RECORDS FOR THE TASK
------------------------------
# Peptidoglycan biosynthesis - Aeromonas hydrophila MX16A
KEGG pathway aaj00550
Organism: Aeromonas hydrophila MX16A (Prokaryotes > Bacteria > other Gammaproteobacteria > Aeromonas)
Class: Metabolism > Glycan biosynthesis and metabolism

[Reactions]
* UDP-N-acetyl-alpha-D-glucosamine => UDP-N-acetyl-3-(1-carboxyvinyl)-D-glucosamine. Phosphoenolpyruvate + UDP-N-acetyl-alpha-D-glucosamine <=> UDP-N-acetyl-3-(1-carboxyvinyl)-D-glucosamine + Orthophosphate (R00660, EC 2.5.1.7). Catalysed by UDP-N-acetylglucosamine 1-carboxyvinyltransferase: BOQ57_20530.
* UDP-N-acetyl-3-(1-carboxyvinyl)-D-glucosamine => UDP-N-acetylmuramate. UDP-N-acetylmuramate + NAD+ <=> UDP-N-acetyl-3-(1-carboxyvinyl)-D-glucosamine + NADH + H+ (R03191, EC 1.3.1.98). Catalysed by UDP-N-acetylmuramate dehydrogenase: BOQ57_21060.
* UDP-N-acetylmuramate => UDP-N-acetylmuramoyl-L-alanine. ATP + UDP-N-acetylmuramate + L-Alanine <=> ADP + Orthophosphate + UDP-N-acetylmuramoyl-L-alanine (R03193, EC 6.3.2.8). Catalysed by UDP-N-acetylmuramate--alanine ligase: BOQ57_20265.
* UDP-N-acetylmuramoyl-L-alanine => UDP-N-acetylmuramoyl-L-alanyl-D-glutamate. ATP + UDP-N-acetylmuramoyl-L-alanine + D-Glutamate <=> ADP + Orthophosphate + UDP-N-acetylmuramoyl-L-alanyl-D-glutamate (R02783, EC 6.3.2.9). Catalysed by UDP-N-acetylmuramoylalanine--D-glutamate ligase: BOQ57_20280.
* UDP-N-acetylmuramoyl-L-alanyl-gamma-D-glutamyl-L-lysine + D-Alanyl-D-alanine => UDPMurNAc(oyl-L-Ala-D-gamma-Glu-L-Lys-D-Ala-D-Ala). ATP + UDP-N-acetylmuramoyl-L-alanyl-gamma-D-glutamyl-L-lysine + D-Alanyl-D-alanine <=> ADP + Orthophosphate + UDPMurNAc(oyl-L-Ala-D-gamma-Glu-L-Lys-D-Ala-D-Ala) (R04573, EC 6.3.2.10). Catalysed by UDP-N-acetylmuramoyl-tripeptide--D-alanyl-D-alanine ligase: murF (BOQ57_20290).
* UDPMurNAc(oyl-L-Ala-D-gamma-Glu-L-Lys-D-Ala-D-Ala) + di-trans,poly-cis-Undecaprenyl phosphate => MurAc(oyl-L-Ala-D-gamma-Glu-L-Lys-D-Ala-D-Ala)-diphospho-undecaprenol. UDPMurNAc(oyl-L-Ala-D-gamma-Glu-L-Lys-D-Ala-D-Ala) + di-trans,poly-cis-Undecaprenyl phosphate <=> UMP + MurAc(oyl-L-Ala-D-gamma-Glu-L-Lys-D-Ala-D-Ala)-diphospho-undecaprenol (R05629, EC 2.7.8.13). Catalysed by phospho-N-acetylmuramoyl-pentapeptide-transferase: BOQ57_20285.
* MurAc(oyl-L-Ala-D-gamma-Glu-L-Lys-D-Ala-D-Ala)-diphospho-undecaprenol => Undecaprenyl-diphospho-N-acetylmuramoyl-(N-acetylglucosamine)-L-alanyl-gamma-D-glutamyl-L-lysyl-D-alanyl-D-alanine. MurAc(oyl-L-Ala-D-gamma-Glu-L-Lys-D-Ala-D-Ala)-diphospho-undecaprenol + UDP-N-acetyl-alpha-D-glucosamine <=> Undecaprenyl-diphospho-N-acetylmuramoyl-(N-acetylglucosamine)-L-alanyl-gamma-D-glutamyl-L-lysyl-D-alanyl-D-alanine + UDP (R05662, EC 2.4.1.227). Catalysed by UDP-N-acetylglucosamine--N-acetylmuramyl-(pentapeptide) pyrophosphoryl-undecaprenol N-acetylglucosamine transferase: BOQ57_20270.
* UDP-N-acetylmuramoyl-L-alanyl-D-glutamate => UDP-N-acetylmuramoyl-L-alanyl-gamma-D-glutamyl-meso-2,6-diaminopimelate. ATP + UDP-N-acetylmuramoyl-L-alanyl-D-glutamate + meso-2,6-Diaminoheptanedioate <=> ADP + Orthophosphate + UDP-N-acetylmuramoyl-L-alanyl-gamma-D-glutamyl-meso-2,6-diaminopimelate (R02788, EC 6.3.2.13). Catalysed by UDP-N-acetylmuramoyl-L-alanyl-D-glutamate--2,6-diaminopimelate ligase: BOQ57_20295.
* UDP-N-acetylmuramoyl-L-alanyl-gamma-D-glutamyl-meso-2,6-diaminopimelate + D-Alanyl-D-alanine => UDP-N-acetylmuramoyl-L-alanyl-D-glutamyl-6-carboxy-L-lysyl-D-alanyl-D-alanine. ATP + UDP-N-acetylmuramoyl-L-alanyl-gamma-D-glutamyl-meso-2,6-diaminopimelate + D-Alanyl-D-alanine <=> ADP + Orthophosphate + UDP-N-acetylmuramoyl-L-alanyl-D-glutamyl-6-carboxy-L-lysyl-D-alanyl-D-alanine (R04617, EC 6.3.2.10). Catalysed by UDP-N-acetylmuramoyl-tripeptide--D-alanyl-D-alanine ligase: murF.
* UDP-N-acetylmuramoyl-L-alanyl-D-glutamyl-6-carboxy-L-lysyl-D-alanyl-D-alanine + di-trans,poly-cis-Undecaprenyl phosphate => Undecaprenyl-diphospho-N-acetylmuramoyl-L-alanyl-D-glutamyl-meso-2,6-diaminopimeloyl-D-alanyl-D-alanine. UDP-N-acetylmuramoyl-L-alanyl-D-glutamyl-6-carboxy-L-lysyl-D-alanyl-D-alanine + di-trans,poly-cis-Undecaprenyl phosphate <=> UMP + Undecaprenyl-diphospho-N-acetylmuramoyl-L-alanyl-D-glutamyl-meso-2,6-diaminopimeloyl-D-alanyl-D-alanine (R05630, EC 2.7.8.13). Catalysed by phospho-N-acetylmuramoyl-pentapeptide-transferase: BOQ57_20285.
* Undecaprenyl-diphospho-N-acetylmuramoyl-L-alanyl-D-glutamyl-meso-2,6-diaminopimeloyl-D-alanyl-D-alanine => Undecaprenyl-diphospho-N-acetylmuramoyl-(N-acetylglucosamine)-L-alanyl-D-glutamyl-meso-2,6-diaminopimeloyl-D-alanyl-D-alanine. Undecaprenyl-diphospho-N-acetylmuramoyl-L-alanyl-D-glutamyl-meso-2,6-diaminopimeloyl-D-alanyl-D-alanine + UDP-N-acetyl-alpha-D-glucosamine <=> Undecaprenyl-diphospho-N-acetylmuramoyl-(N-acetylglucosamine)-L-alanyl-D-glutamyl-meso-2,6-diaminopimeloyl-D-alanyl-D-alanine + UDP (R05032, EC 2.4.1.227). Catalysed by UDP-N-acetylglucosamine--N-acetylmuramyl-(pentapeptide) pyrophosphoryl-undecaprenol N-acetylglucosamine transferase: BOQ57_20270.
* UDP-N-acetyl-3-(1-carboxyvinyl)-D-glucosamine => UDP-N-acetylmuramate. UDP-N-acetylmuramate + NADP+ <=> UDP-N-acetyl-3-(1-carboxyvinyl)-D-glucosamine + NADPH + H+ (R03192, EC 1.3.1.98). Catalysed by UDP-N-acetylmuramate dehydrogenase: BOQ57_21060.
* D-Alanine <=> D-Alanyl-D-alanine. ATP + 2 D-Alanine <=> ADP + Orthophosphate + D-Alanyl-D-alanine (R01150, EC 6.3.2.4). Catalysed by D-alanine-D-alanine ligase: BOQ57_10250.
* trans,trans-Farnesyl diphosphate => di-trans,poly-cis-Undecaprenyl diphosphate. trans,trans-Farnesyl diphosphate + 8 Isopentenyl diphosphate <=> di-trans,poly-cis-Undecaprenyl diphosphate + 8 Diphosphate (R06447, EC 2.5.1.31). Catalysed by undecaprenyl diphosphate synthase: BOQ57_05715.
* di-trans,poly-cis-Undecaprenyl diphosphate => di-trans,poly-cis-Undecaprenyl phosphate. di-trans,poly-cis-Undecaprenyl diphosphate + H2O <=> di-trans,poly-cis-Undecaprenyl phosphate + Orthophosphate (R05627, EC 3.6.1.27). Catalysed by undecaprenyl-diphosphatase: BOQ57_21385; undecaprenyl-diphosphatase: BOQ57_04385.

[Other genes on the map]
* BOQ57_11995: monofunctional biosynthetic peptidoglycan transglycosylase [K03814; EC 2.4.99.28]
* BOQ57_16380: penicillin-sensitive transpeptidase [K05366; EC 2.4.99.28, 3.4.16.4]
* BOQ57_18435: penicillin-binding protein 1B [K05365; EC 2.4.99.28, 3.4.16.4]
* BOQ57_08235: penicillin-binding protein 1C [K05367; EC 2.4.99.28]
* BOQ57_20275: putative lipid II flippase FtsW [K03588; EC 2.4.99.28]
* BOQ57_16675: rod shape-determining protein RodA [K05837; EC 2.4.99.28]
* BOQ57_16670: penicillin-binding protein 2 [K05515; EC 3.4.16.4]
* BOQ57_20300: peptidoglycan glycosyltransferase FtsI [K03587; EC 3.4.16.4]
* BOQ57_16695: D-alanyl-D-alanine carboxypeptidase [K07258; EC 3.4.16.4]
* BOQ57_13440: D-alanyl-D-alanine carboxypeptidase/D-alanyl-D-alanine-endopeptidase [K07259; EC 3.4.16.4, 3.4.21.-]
------------------------------
From the opening line of the data above through the line holding "[Reactions]", give every line again exactly as it stands.

FINISHED EXERCISE
# Peptidoglycan biosynthesis - Aeromonas hydrophila MX16A
KEGG pathway aaj00550
Organism: Aeromonas hydrophila MX16A (Prokaryotes > Bacteria > other Gammaproteobacteria > Aeromonas)
Class: Metabolism > Glycan biosynthesis and metabolism

[Reactions]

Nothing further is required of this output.